Please filter the data down to the lines that include the word "subunit" and copy them.

Records supplied:
•••••

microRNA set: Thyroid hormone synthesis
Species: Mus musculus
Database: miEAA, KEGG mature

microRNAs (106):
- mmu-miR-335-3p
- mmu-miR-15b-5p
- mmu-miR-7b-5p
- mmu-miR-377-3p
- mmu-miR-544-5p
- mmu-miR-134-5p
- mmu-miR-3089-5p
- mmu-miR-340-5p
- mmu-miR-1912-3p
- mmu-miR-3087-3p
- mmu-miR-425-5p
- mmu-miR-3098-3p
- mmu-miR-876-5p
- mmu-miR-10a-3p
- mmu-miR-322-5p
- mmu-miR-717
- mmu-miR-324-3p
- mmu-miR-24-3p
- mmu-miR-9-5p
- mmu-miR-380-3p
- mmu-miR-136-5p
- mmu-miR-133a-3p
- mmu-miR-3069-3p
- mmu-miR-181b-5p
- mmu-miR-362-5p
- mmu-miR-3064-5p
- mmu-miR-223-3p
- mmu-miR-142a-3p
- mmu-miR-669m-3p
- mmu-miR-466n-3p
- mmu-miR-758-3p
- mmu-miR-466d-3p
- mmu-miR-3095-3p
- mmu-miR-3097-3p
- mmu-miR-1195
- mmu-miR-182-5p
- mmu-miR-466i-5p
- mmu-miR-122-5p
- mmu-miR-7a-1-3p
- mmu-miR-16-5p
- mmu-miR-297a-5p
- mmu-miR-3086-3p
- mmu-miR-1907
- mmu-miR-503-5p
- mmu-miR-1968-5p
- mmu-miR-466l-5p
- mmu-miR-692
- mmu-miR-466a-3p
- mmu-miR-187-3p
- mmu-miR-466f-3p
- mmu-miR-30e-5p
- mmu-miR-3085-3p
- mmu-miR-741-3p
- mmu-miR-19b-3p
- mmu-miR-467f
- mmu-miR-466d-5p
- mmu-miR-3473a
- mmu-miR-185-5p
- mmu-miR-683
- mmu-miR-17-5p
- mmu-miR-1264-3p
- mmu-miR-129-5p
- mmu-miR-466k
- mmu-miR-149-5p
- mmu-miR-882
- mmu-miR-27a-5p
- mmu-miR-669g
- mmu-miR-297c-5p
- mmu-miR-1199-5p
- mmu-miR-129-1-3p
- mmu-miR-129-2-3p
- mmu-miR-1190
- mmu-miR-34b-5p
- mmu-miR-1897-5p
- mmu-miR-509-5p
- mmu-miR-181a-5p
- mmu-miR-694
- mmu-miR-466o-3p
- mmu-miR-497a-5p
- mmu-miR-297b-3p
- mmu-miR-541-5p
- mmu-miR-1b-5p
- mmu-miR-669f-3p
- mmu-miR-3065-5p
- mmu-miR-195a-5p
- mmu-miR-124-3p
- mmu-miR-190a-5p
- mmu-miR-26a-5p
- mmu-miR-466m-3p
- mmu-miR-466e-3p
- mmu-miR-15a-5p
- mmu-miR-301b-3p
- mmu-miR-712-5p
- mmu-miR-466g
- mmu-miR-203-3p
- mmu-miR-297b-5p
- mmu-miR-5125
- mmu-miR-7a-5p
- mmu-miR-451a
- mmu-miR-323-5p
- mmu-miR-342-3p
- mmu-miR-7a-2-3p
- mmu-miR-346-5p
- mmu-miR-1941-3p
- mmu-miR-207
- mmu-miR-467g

•••••

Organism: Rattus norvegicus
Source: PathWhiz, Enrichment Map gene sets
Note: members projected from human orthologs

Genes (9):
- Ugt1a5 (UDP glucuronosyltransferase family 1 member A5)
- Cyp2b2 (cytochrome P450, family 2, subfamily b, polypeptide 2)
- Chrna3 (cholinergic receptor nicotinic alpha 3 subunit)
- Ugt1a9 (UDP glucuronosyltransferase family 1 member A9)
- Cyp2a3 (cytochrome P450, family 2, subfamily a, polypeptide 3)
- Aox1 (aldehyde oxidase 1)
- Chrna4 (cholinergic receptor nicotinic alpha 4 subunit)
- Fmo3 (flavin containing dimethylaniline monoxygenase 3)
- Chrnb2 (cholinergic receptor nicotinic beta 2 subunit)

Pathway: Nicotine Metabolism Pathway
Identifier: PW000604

•••••

Task response:
- Chrna3 (cholinergic receptor nicotinic alpha 3 subunit)
- Chrna4 (cholinergic receptor nicotinic alpha 4 subunit)
- Chrnb2 (cholinergic receptor nicotinic beta 2 subunit)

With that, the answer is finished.